Organizations and management need to recognize the primacy of human dignity and societal well-being as core purposes that come ahead of profits, productivity, or other economistic concerns. Leaders need to maintain dignity threshold (see Chapter 1). One way to restore dignity in organizational settings is to learn to recognize its violations as they happen. People assume a variety of roles at work in organizational contexts. Organizations are structured with hierarchical structures that have built-in power differences between different roles. The power differences often permit tacit or explicit approval for people in higher power roles to use their power freely over those subordinate to them in the hierarchy. If the people holding positions of power do not have good self-awareness or a clear moral or ethical code imposed to limit how they use power, there is potential for abuse of power. This abuse of power leads to fear in people and a stripping away of their basic human dignity. Routine interactions between people in boss-subordinate roles are a major source of stress.

How can organizations promote fair interactions without abuse of power and be proactive in protecting human dignity? One way that organizations can ensure this is by promoting a culture where human dignity is center stage (see Chapter 2). Every employee, regardless of their role and position in the hierarchy, explicitly agrees to preserve their own and others’ dignity. Dignity was explicitly developed as a concept by Donna Hicks. She offers the following ten essential elements of human dignity, which would be useful to everyone who wants to protect dignity in the workplace:

  • Acceptance of Identity—Approach people as neither inferior nor superior to you; give others the freedom to express their authentic selves without fear of being negatively judged; interact without prejudice or bias, accepting how race, religion, gender, class, sexual orientation, age, disability, and so on, are at the core of their identities.

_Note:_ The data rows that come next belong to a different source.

# GOMF_CORTICOTROPIN_RECEPTOR_ACTIVITY

Organism: Mus musculus
Source: MSigDB 2026.2.Mm, GO molecular function

corticotropin receptor activity

Members (5):
Mc2r, Mc1r, Mc5r, Mc3r, Mc4r

Exact source: GO:0004978
Organism: Canis lupus familiaris
Source: Gene Ontology annotations
Aspect: biological process
Evidence codes: IBA biological aspect of ancestor; IEA electronic annotation

Genes annotated directly (2):
- CHRNA4 (cholinergic receptor nicotinic alpha 4 subunit): involved in, IBA; IEA
- CHRNA5 (cholinergic receptor nicotinic alpha 5 subunit): involved in, IBA; IEA

Genes annotated directly: involved in, IEA (4):
- BCL2 (BCL2 apoptosis regulator)
- CHRNB2 (cholinergic receptor nicotinic beta 2 subunit)
- HMOX1 (heme oxygenase 1)
- MAPK1 (mitogen-activated protein kinase 1)

Genes annotated directly: involved in, IBA (5):
CHRNA1, CHRNA2, CHRNA3, CHRNA6, CHRNB3

Further genes annotated to more specific terms (4):
B2M CHRNB1 RELA TNF

GO term: response to nicotine
Any process that results in a change in state or activity of a cell or an organism (in terms of movement, secretion, enzyme production, gene expression, etc.) as a result of a nicotine stimulus.
Identifier: GO:0035094
Parent terms: is a response to chemical
Child terms with annotated genes: behavioral response to nicotine (4); cellular response to nicotine (3)
Set: stratum granulosum cerebelli
Species: Homo sapiens
Database: Harmonizome dataset TISSUES Text-mining Tissue Protein Expression Evidence Scores
Description: The deepest of the three layers of the cortex; it contains large numbers of granule cells, the dendrites of which synapse with incoming mossy fibres in cerebellar glomeruli. (BRENDA Tissue and Enzyme Source Ontology, BTO_0004425)
Set type: tissue
Association: protein-tissue associations from automated text-mining of biomedical literature
Measurement: association by text-mining

Genes (17):
- MFSD8 (major facilitator superfamily domain containing 8)
- FLRT3 (fibronectin leucine rich transmembrane protein 3)
- TSGA10 (testis specific 10)
- ATRN (attractin)
- PTBP2 (polypyrimidine tract binding protein 2)
- MRPL49 (mitochondrial ribosomal protein L49)
- PRNP (prion protein (Kanno blood group))
- SLC16A7 (solute carrier family 16 member 7)
- CYBB (cytochrome b-245 beta chain)
- PTBP1 (polypyrimidine tract binding protein 1)
- HAND2 (heart and neural crest derivatives expressed 2)
- NEUROD1 (neuronal differentiation 1)
- VCAN (versican)
- ANPEP (alanyl aminopeptidase, membrane)
- MME (membrane metalloendopeptidase)
- CD276 (CD276 molecule)
- ADA (adenosine deaminase)
Organism: Homo sapiens
Source: Harmonizome dataset GeneRIF Biological Term Annotations
Set type: biological term
Association: gene-biological term associations from literature-supported statements describing functions of genes
Measurement: association by literature curation

Genes (263):
MECP2, GDF15, KIF1B, CCR8, RAG2, PTP4A3, SNAPIN, KAT2A, SLC8A1, ITGAV, GJD2, PLD2, SMAD2, NES, RANBP2, SELENOS, KMT2A, ERBB2, FOXA2, IL2, PMEL, TERF2IP, PLA2G6, ABL1, NPC1L1,
CCNT1, PLCB1, RAD51D, CETP, ANXA6, ABI1, SNCA, ADAM33, CXCL1, CBX1, FGFR2, KAT6A, BRAF, CELF1, SMAD3, E2F1, IL6R, SUMO2, KCNH2, H1-4, CAPN10, CEACAM5, HMGB1, TP63, CACNA1A,
ASF1A, FMR1, EXOC1, LPXN, DYSF, PLN, RNF31, CCL2, TTR, SORBS1, ANGPTL8, CD4, PROM1, APOC1, BMI1, ABCG2, MBD3, PON2, BECN1, NKRF, ATP2B4, H2AX, MIR21, HBA1, MIR143,
KIF3A, WRAP53, FOXG1, KLF2, KTN1, SMAD1, ABCB1, ITGA6, FOXP3, CCN1, EZR, FOXL2, HES6, IL15, PLCB2, ITGAL, TCF7L2, AKT1, VCAM1, KRT5, SLK, PSEN1, STIM1, DICER1, MGLL,
HBA2, EPB41L2, MYC, APP, H1-2, PAX6, FBXO25, PML, ADAM17, HIF1A, RBSN, PON1, CGB7, MAFA, CTCF, STK10, EGFR, VEGFA, KRAS, PSEN2, TP73, AR, SUMO1, PLCB4, EPCAM,
IKZF2, ABCB9, NSD2, PDGFRA, CAV1, THY1, BHLHA15, CD1D, SORBS3, TRIM32, FOXA1, ASTN2, VEGFC, TMX1, SIRT6, KMT2D, OTX2, TRIM63, CD19, MGARP, ALDH1A1, WNT5A, E2F4, TAS2R38, TMX2,
CXCL8, MEF2C, ENTPD1, ZNF423, MBD2, COL4A1, IFNG, NOTCH1, INPP5K, MACROH2A1, FBXO32, TNFSF15, CXCR4, LGALS3BP, CREB1, STAT3, TRIM72, CXCR1, SETDB1, APC, MIR126, SNRPE, SUMO3, CD44, PDX1,
ARHGEF40, CFH, KAT6B, H3-4, CXCL12, BCR, CCR5, TP53, MLLT3, FCGR1A, TGFB1, RAF1, BATF, ESR1, KCNV2, ETS1, ATXN7, ICAM1, IL6, PTPRC, ITGB1, FANCC, IL9, GNL3, ICAM3,
HDAC9, MIR145, TNFRSF4, PPP1R14C, MMP14, TFRC, SLC2A4, LAMP1, RB1, TLR4, MIR34A, ADAP1, PLCB3, CRIPTO, NHERF2, BAX, POU5F1, TREM2, MITF, PEA15, PIN1, LIMK1, OXTR, MRPL46, IRF7,
DTNBP1, GNLY, NR2E1, CYCS, RHEB, ANXA1, PLA2G7, TERT, MUTYH, TFAP2A, ADGRE5, TPI1, SLCO1C1, ATF6, CCNE2, SIRPG, SP1, NEUROD1, SS18, IL17A, IFIT2, CD47, IL22, ITGA2, HMOX1,
PTGDR2, CCL3L1, MIR155, IRF1, IL2RA, CLDN2, H2AZ1, DISC1, MED1, CD38, HNF1A, LMTK2, BMP7

Gene set: enriched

Assume they have integrity.
  • Recognition—Validate others for their talents, hard work, thoughtfulness, and help; be generous with praise; give credit to others for their contributions, ideas, and experience.
  • Acknowledgment—Give people your full attention by listening, hearing, validating, and responding to their concerns, and what they have been through.
  • Inclusion—Make others feel that they belong at all levels of relationship (family, community, organization, nation).
  • Safety—Put people at ease at two levels: physically, where they feel free of bodily harm; and psychologically, where they feel free of concern about being shamed or humiliated, that they feel free to speak without fear of retribution.
  • Fairness—Treat people justly, with equality, and in an evenhanded way, according to agreed-upon laws and rules.
  • Independence—Empower people to act on their own behalf so that they feel in control of their lives and experience a sense of hope and possibility.
  • Understanding—Believe that what others think matters; give them the chance to explain their perspectives, express their points of view; actively listen in order to understand them.
  • Benefit of the Doubt—Treat people as trustworthy; start with the premise that others have good motives and are acting with integrity.
  • Accountability—Take responsibility for your actions; if you have violated the dignity of another, apologize; make a commitment to change hurtful behaviors.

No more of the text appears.